Lorsque vous sentez une émotion monter, qu'un scénario s'emballe ou qu'une certitude s'installe un peu trop rapidement, accordez-vous quelques secondes. Appuyez sur « pause ».

  • Fermez les yeux. Inspirez profondément. Sentez l'air entrer dans votre corps, votre ventre se soulever, puis l'air ressortir lentement. En ramenant votre attention sur votre respiration, vous revenez progressivement à ce qui est réellement présent, ici et maintenant.

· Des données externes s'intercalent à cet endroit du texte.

GSS, ASAP1, KRAS, CCL4, EGR3, NME3, KRT15, RNASE1, CNPY2, PSMA4, IL15, ORMDL3, ATP5MK, STAU2, PSMB2, ABLIM3, CD19, ZFAS1, SSRP1, ABCF1, TOMM20, SNORA11, HMGA1, SPIB, GIMAP7,
SAA1, KIAA1143, CNIH4, ATP5ME, LPXN, AFF3, PGR, SCAND1, ELOC, CRYZ, ANAPC16, GPD1L, FARSB, PRC1, TPM1, RWDD1, PLAU, APBB1IP, GTF2H5, ACAP1, EDIL3, LIN7A, TOMM7, CACNA2D2, OTUB1,
TOPBP1, POLR2K, PRR15, RPS4X, YWHAZ, GABBR1, HINT1, DNAJC9, COX6C, NRAS, DNMT1, ADIRF, RPS24, PSMB8, GNAS, COLGALT1, FCRL5, ICAM1, CSF1R, CCL18, ADAMTS15, TTK, UBE2R2, LOXL1, MSRB2,
RPL18A, VPS29, HID1, PECAM1, HDDC2, SDHD, NISCH, LSM7, SLC2A4RG, PPM1G, TRAM1, RUNX1, ANTXR1, DDX52, FNDC3B, CLEC7A, RPS18, SNHG6, DAZAP2, TM9SF3, RHOG, ANXA7, FBN1, HINT2, WDFY1,
ATP2A2, EIF3I, NDUFA12, PRRT3, WNK4, NOL4L, G6PC3, SPG11, CX3CL1, SLC7A8, DEGS2, PDK1, LSM1, CTTN, CSNK1A1, COL5A1, FOXM1, FCHSD2, HNRNPUL1, ADPGK, TRAF4, BST2, CDC20, FLOT2, LCP1,
DERA, MX2, EEF1A1, CST3, LHFPL2, IDO1, NOP10, VSTM2A, IGLC2, SLC7A7, GNG12, SCPEP1, OLFML2A, CCDC80, ARHGAP15, RPL22, ARFIP2, FLRT2, HS6ST3, CLNS1A, MIR1245A, MICOS10, CCN2, CRLF3, BBOX1,
GPRC5A, RPS5, BCAS1, RACGAP1, RUBCNL, DDX17, TNFAIP1, IGKC, PHF11, KAT6B, SP100, SEPHS2, PTTG1, IGKV1D-17, TLR2, LSM12, TMEM50B, AKR7A3, SNAI2, DBI, TRAP1, COX7A2L, PARK7, AXL, CYGB,
ZEB1, SNORD33, PPP6R3, CRIPAK, KRT6A, ANXA5, TM2D3, CD79A, DERL1, RECQL, LONRF2, VCL, SNORA21, P2RY8, TLR10, IER2, GAL, FUNDC2, STK3, LRRC15, TRIM3, MRPS23, PPIC, IQGAP3, DAB2,
PCLAF, INPP5D, ATF3, MCM2, SGK3, BGN, ACOT7, EPB41L4A-AS1, APOBEC3A, PSMB5, TMEM69, DHRS13, KRT6B, FADD, PRPF19, ABCC3, RABAC1, PSMB1, ZG16B, WWP1, NDUFV1, COMMD1, HLA-A, COL15A1, ANLN,
H2AJ, ABCC4, FCER1G, PRKCB, APOL3, EPHB3, EGR2, RPS11, ADAMDEC1, TM7SF3, SPDEF, TAF4, GIMAP4, CD274, NECAB3, TLCD1, CORO1A, PTGER4, FGFR1OP2, NDUFS5, IFT20, ADAMTS12, CHKA, UBA52, TCL1A,
UBE2V1, LSP1, TCEA3, BIRC3, DNAJC12, STUB1, PHB2, SCGB2A1, DCN, HNRNPL, MS4A4A, RPL14, NPC2, CEMIP, EPOP, LBR, PTRHD1, TSC22D3, HIKESHI, ATP5F1C, GRN, DDX47, HNRNPC, JAK3, ANKRD36BP2,
CMSS1, TUBG1, CCL19, IGHV3-20, CTDSP1, LETMD1, TPT1, TBC1D22A, SCGB2A2, RAD9A, FAM174B, MT1P3, BPNT2, COX16, DPYSL3, AKNA, OSGIN2, SRSF11, IMPA1, FARSA, KLHDC7B, MCM7, TCAP, ZBTB4, SNORA69,
ITGAL, AREG, FKBP4, WFS1, PRF1, POLE4, RBMX, CYTIP, HMGB3, KLK6, ATP6V1B2, TFAP2C, KHSRP, NFATC2, DHRS2, TPCN1, SEMA3C, BCAM, FYB2, IL2RB, ATP5PO, ACTA2, IFI16, PLSCR1, SAMD9,
LILRB1, STARD10, SLAMF7, CTSA, HECA, IKZF3, IFITM3, CSF2RB, RIPK2, ERBB4, PIGS, TGFB1I1, KIF2C, ANXA2P2, HUWE1, OAS1, DACH1, FUT8, VMA12, CBX7, RNF139, WAS, AK2, SNORA65, CSMD3,
RASSF2, ADCY9, NFKB2, SLCO2B1, MYBL2, DGKD, PPP1R16B, KANK1, HSPG2, B2M, FBXO6, FDCSP, CDKN2A, SEMA4D, AZIN1, TERF1, BLCAP, FN1, CCR5, RTP4, SNX10, RMDN1, TCEAL4, RPL7, DUSP1,
ACTG2, CCDC69, OST4, ATP6AP1, MRPL41, NDUFAF6, DDIAS, CTSK, GLT8D2, WBP1L, RPS3, ACOX2, LRP8, KCNB1, UBE2T, CD48, FBXO32, SERPINF1, RAPGEFL1, SRP19, NDUFA2, IGHV3-72, SFRP4, C1S, CPNE5,
SPSB3, SURF1, ANGPTL2, RAB22A, KLC1, UBL5, NDUFB9, PRPF6, TRIM22, SRM, CLCF1, NCOA6, DPP3, IGHV3-7, IL16, S100A6, SLC30A8, PLEKHF1, HLA-DPA1, PFDN5, ILF3, SERPING1, CDCA2, JAK2, SNHG12,
SH3BGRL3, RPS29, CMTM7, CHCHD7, PSME3, COX5B, MRPS24, STOML2, TMEM14C, TPI1, ETS1, DOK3, PRDX3, TMEM219, RPS27A, KLK5, RAI14, DDX5, COMMD6, TXNDC5, MED21, PCGF2, PPA2, ARMC1, PRKDC,
BCAT1, BLOC1S2, COX7B, TNFRSF17, XAF1, DCPH1, PCOLCE, TIMM8B, SLA, PREX1, CISD3, KRT5, TMEM134, CD93, RIMS2, IRF7, SYTL5, CAVIN1, RNASE6, CYS1, MYO1G, STK17B, TMC8, MPEG1, DNALI1,
OASL, HLA-DRA, NEDD9, FMOD, RNF181, TCEAL3, SLC25A32, UBE2J1, MYL9, ERLIN2, AGR2, APOBEC3G, BTN3A3, FLNA, NELL1, CPEB2, SCO2, PIK3AP1, RNF213, SMARCE1, ADGRA2, IGLL5, C1orf162, SP140, NAA38,
HLA-DOA, THSD4, RERG, SLAMF6, PRLR, ASH2L, EIF4B, ADD1, CSE1L, JUP, SEL1L3, SLC46A1, CMAS, CANT1, SYNM, SP140L, NUF2, MDH1, RTN2, SLC19A2, NOP16, ATRAID, NLK, TFRC, FAF1,
IGKJ5, CNTNAP2, C1orf116, COPS5, THY1, TRIM29, NLN, DNAJA1, PFN1, RPS27L, DCAF12, LUM, CXCL9, HRCT1, SNORD38A, MAPT, CCNB1, MRPL15, SOSTDC1, COL12A1, UTP23, TSPAN31, SOD1, WIPF1, TOB1,
IGKV3-20, RPL29, MIR155, PSAP, SLAMF8, NLRC3, MRPS18C, GNG10, NMI, CD52, IFITM1, FSTL1, NDUFA7, RNU7-1, ANTXR2, SLC6A14, IFI35, OAS3, TYROBP, PGRMC2, PHB1, BRF2, TAPBPL, OLFML2B, CPNE1,
MCOLN2, H2AX, NPDC1, IGLV7-43, DIMT1, TFF1, GATA3, CHCHD1, ZWINT, VBP1, FAU, WARS1, ST8SIA6, RPS14, CXCL10, MAFF, INTS8, REXO2, AGR3, PSMA3, APOL1, AIM2, TRIP13, TRGC2, CEP126,
VIM, TRBC2, CIRBP, RECK, KRT14, ARHGAP25, CD59, EPSTI1, ECHDC3, PRKD2, APOE, AGL, VSIG4, TMEM65, SYNRG, AMOTL2, SPATA20, LYZ, ELAPOR1, LRRC42, RPS28, RPL24, MMP9, RUMY3, FOXP1,
NOLC1, RAD21, IGHA1, CDH11, TOP2A, IGHV1-2, IFIT1, NCAPD2, RPL18, PPFIA1, NME1-NME2, SPAG5, FMO2, IL15RA, NDFIP1, IL7R, SSH2, PARP9, OLFML3, BLTP2, H2AZ2, COX4I1, PANK3, SERINC3, EGR1,
GGH, ATP5MG, MAF, ANXA1, S100A13, COL11A1, PLAC8, ZC3H12D, CHAD, CXCL13, CREB3L4, VAV3, ZNF703, ANKRD13D, TIMCC, RRM2, RAI2, IGLJ3, HLA-DMB, BIRC5, RUVBL1, SNORD36A, BIN1, CD4, MXRA8,
NOP2, CXCL12, CDK1, ENY2, EIF3E, SYNCRIP, NSD3, UBE2V2, CMBL, IRF1, IGHV1-69, CALHM6, LGALS9, PALLD, UBA7, EEF1B2P3, ANKRD36B, SNHG7, STK32B, SNRPC, PTDSS1, TAPBP, DDX27, CPSF3, NELFCD,
MTDH, LAIR1, GAB2, TPD52, SPCS1, LAPTM5, PHYH, ACACA, REEP6, CCDC142, CD38, THBS1, IRF4, IMPDH2, HLA-B, POSTN, RSF1, CDC42SE2, MRPL13, FAAH, IGFBP7, VIRMA, FAM91A1, FRMD6, SAR1B,
FAP, FAM174A, FBLN1, FSIP1, IGKV1-13, TMBIM6, CCL5, ELAVL2, MCM3, SNORD68, IL32, TXNDC17, SLC16A6, PIGT, IRF3, C1QA, POLR1E, ICAM2, RPL4, NACA, MLLT6, COL1A2, TMED8, RPL7AP6, NKAIN1,
EIF3G, ISG15, MTFR1, EMC2, PIK3CD, CD37, BBS1, GVINP1, SEMA3F, UQCRB, FAM20A, OSBPL2, FZD1, RPL35, BANK1, WDFY4, IGHM, RPS10, SPOCK2, SMARCC1, ZNFX1, ACAA1, IDI1, RAC2, ERBB2,
C5orf24, TPM2, NUDT4, FITM2, UVSSA, JPT1, LY9, ACAT1, NME2, RPL6, C1QB, M6PR, MRFAP1L1, FPR3, RARRES2, TSPAN13, RSU1, DUSP14, PDGFRB, FCGR2C, EEF1A2, COPS9, IKZF1, ZBED2, CDKAL1,
CRISPLD2, PPDPF, SLC39A9, TCEA1, FBLIM1, RNF103, DNM1L, RPS25, CYP4Z1, LAMP3, ISLR, LAMTOR5, CPVL, HLA-J, PMP22, PNOC, CD83, JUN, ANKRD30A, EML4, ATP5F1E, MTERF3, IGFBP4, IGHV3-30, NHERF1,
ATP6V1C1, HCP5, RPA3, DTX3L, GBP4, LOX, DNAJC7, TGFBR2, SNHG8, HCLS1, TMBIM1, POLD4, KIFC1, AR, NCF1, REEP5, GHITM, C1QC, COL8A1, FAM241A, BAG6, BCL11B, SAMHD1, INHBA, CXCL11,
APOC1, ARHGAP45, MED24, RPS6, FOSB, TIMP3, ZCCHC7, RPL36, ADAM17, SEC14L2, SNHG32, IL27RA, P4HTM, PARP12, ZNF706, IRF9, DYNLL1, XBP1, PSMD3, STAT3, PSMB6, SNORD34, RASSF5, ORMDL2, MYL6,
USP18, GSTO1, ANXA8, UXT, UBE2N, PITPNM1, PGAP3, EGFR, ESR1, CWC25, ZNF512B, PIM2, AIF1, F13A1, EFR3A, EIF2AK2, RARA, NADSYN1, CACNB1, CSNK2B, CTSL, SULF1, RAB26, PPA1, IFI6,
CASP1, IFI44, WIPF2, MMP12, SNORD83A, ARPC5, SEC22C, CKS2, PLEK, KLK10, FGD2, PDCD6IP, ATP5PB, ESD, POLDIP2, DCXR, PIP4K2B, HLA-G, PVALB, GNPTAB, GPNMB, EDNRA, CRTAP, IFITM2, CAPN13,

  • Puis posez-vous cette simple question : « Qu'est-ce que je sais avec certitude... et qu'est-ce que mon cerveau est en train d'ajouter à l'histoire ? »

À cet instant, vous ne demandez pas à votre cerveau d'arrêter d'écrire. Vous lui demandez simplement de vous montrer son brouillon avant la sortie du film. Et cela change tout. Le but n'est pas de faire taire son cerveau. C'est impossible... et heureusement. Son rôle est de réfléchir, d'anticiper, d'imaginer et de donner du sens à ce que nous vivons.

En revanche, nous pouvons lui apprendre à mieux utiliser les informations qu'il reçoit. À distinguer davantage les faits des interprétations, à la manière d'un détective qui se baserait uniquement sur des faits indiscutables pour conclure. À ralentir son raisonnement. À accepter de dire parfois : « Je ne sais pas encore. ».   À questionner les personnes pour combler les blancs de notre histoire. 

Notre cerveau est capable d'apprendre tout au long de notre vie. Plus nous prenons l'habitude de questionner nos scénarios, plus il affine sa manière d'interpréter le monde.

Votre cerveau continue toujours d'écrire des scénarios. En revanche, vous pouvez choisir de ne plus lui confier exclusivement la réalisation. Après tout, un excellent scénariste est capable d'écrire des chefs-d'œuvre... mais aussi quelques films de série Z... À vous de décider quels scénarios méritent une standing ovation... et lesquels gagneraient à rester dans les cartons.

Passer de scénariste à réalisateur : l'art d'observer

Voici une question à emporter avec vous, sans obligation d'y répondre tout de suite : quelle histoire êtes-vous en train de vous raconter, là, maintenant, sur votre vie, votre couple, votre travail, ou vous-même ? Et si vous preniez trente secondes pour vérifier si elle tient vraiment la route ?

Votre cerveau n'est pas votre ennemi - il fait simplement son travail, parfois avec un peu trop de zèle romanesque. Mais rien ne vous empêche, de temps en temps, de refermer le livre qu'il vous écrit sans votre accord, et de regarder, juste un instant, ce qu'il y a vraiment devant vous.